Dans le recrutement des protéines de signalisation aux phospholipides, par quoi sont enrichis les domaines FYVE/PX et PH?
FYVE/PX : Enrichie au endosome
PH : Enrichie à la membrane plasmique
Comment arrêter la transmission intracellulaire du signal (5 façons)?
- Séquestration du récepteur (dans un endosome)
- Dégradation du récepteur (dans un lysosome)
- Inactivation du récepteur
- Inactivation de la protéine signal
- Production d’une protéine inhibitrice
Quelles sont les 4 superfamilles de récepteurs?
- RCPG
- Canaux ioniques
- Récepteurs à activité enzymatique
- Récepteurs nucléaires
Quel est le premier messager des RCPG?
Les ligands (photons, odorants, Ca++, hormones, lipides, petites molécules, protéines)
Décrire la structure des RCPG.
- 7 domaines transmembranaires
- 3 boucles extracellulaires
- 3 boucles intracellulaires
- 1 région N-terminale extracellulaire
- 1 région C-terminale intracellulaire
Quelles sont les 3 grandes classes de RCPG?
1A : Lient le RCPG et l’active, petits ligands lient les hélices intra
1B : Ligands lient l’extrémité NH2
1C : Le ligand n’entre pas au niveau des boucles membranaires. Lient seulement les domaines extracellulaires.
Que font les protéines G hétérotrimériques?
Transmission du signal
Décrire la cascade de signalisation de Gαs et Gαi.
Adenylate cyclase, cAMP, PKA’ CREB
Décrire la cascade de signalisation de Gαq.

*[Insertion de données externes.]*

# acute infantile liver failure-cerebellar ataxia-peripheral sensory motor neuropathy syndrome

Organism: Homo sapiens
Source: GenCC gene-disease validity submissions

Genes (1):
- SCYL1 (SCY1 like pseudokinase 1): moderate (autosomal recessive, Ambry Genetics); strong (autosomal recessive, Labcorp Genetics (formerly Invitae)) PMID:23175812 PMID:25984793; supportive (autosomal recessive, Orphanet) PMID:26581903; strong (autosomal recessive, PanelApp Australia) PMID:17571074 PMID:26581903; 2 more

Identifier: MONDO:0014744
Organism: Mus musculus
Source: Mouse Genome Informatics, Mammalian Phenotype annotations of single-gene genotypes
Further genes annotated only to more specific terms: 486

Genes whose perturbation gives this phenotype (22):
- Ffar2 (free fatty acid receptor 2): Ffar2<tm2Lex>/Ffar2<tm2Lex> PMID:19917676
- Egr1 (early growth response 1): Egr1<tm1Jmi>/Egr1<tm1Jmi> PMID:17420284
- S100a9 (S100 calcium binding protein A9 (calgranulin B)): S100a9<tm1Hogg>/S100a9<tm1Hogg> PMID:12640137
- Myh9 (myosin, heavy polypeptide 9, non-muscle): Myh9<tm1.1Mjk>/Myh9<+> PMID:21908426; Myh9<tm1.1Mjk>/Myh9<tm1.1Mjk> PMID:21908426; Myh9<tm7.1Rsad>/Myh9<+> PMID:21908426; 2 more
- Samd9l (sterile alpha motif domain containing 9-like): Samd9l<tm1Homy>/Samd9l<tm1Homy> PMID:24029230; Samd9l<tm1Homy>/Samd9l<+> PMID:24029230
- C3 (complement component 3): C3<tm1Crr>/C3<tm1Crr> PMID:16872848
- Asxl1 (ASXL transcriptional regulator 1): Asxl1<tm1.1Mjxu>/Asxl1<tm1.1Mjxu> PMID:24255920; Asxl1<tm1.1Mjxu>/Asxl1<+> PMID:24255920
- Tifab (TRAF-interacting protein with forkhead-associated domain, family member B): Tifab<tm1.1Dsta>/Tifab<tm1.1Dsta> PMID:26458771
- Cxcr4 (C-X-C motif chemokine receptor 4): Cxcr4<tm1.1Bala>/Cxcr4<+> PMID:22438253
- Gfi1 (growth factor independent 1 transcription repressor): Gfi1<tm4Tmo>/Gfi1<tm4Tmo> PMID:16397623
- Itgam (integrin alpha M): Itgam<tm1Myd>/Itgam<tm1Myd> PMID:16872848
- Itgb2 (integrin beta 2): Itgb2<tm2Bay>/Itgb2<tm2Bay> PMID:9653089
- Rac2 (Rac family small GTPase 2): Rac2<em1Shl>/Rac2<+> PMID:30723080
- Dcc (DCC netrin 1 receptor): Dcc<Tg(H2-Kb-Jak2*V617F)1Shmd>/Dcc<+> PMID:18033315
- Stk24 (serine/threonine kinase 24): Stk24<Gt(AM0826)Wtsi>/Stk24<Gt(AM0826)Wtsi> PMID:24176643
- Lyst (lysosomal trafficking regulator): Lyst<bg>/Lyst<bg> PMID:5590154; Lyst<bg-J>/Lyst<bg-J> PMID:8806787
- Tspan9 (tetraspanin 9): Tspan9<em1Tshu>/Tspan9<em1Tshu> PMID:34048705
- Pfdn1 (prefoldin 1): Pfdn1<Gt(GTR1.3)1Rul>/Pfdn1<Gt(GTR1.3)1Rul> PMID:18566413
- Smap1 (small ArfGAP 1): Smap1<tm1.1Sata>/Smap1<tm1.1Sata> PMID:23434593
- Abcg5 (ATP binding cassette subfamily G member 5): Abcg5<trac>/Abcg5<trac> PMID:19846887
- Cebpe (CCAAT/enhancer binding protein epsilon): Cebpe<tm1Kgx>/Cebpe<tm1Kgx> PMID:9371821
- Lbr (lamin B receptor): Lbr<ic-J>/Lbr<ic-J> PMID:12490533; Lbr<Gt(XE569)Byg>/Lbr<Gt(XE569)Byg> PMID:18621876; Lbr<lym3>/Lbr<lym3> PMID:22105998; 2 more

Phenotype: abnormal neutrophil morphology
any structural anomaly of the immature or mature forms of a granular leukocyte that in its mature form has a nucleus with three to five lobes connected by slender threads of chromatin, and cytoplasm containing fine inconspicuous granules and stainable by neutral dyes
Identifier: MP:0005065
Synonyms: abnormal neutrocyte morphology; abnormal neutrophil leucocyte morphology; abnormal neutrophil leukocyte morphology; abnormal neutrophilic leucocyte morphology; abnormal neutrophilic leukocyte morphology; abnormal polymorphonuclear cell
Parent terms: is a abnormal granulocyte morphology; is a abnormal phagocyte morphology
Child terms with annotated genes: abnormal neutrophil differentiation (9); abnormal neutrophil cell number (496)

Phospholipase C, IP3 / DAG, Ca++ / PKC
Décrire la cascade de signalisation de Gα12/13.
Rho GEF, ThoA, ROCK
Que font les phosphodiestérases?
Enzymes qui dégradent les liens phosphodiesters, donc elles métabolisent les seconds messagers (AMP, GMP cyclique) pour limiter leur durée d’action.
Comment le PKA active-t-il l’expression de gènes?
- PKA phosphoryle CREB
- Phospho-CREB recrute le co-activateur transcriptionnel CBP
- Stimule la transcription de gènes
Quelles sont deux particularités de la voie de signalisation Gαq?
Ouvre des canaux du réticulum endoplasmique, et le DAG et le Ca++ activent la PKC
Que permet la protéine d’échafaudage RACK?
Permet de recruter la protéine à différents endroits.
Que fait le Ca2+ suite à la stimulation du RCPG?
Lie le domaine SH2 pour changer la conformation.
Quelles molécules sont importantes pour activer la PKC? (protéine kinase C)
Diacide glycérol, calcium.
Que permet la liaison de l’IP3 sur le récepteur à l’IP3?
Permet de la relâche de calcium dans la lumière du réticulum endoplasmique.
Quelles sont les caractéristiques des récepteurs nucléaires?
Effet lent et prolongé, car nécessite la transcription et l’expression de nouvelles protéines.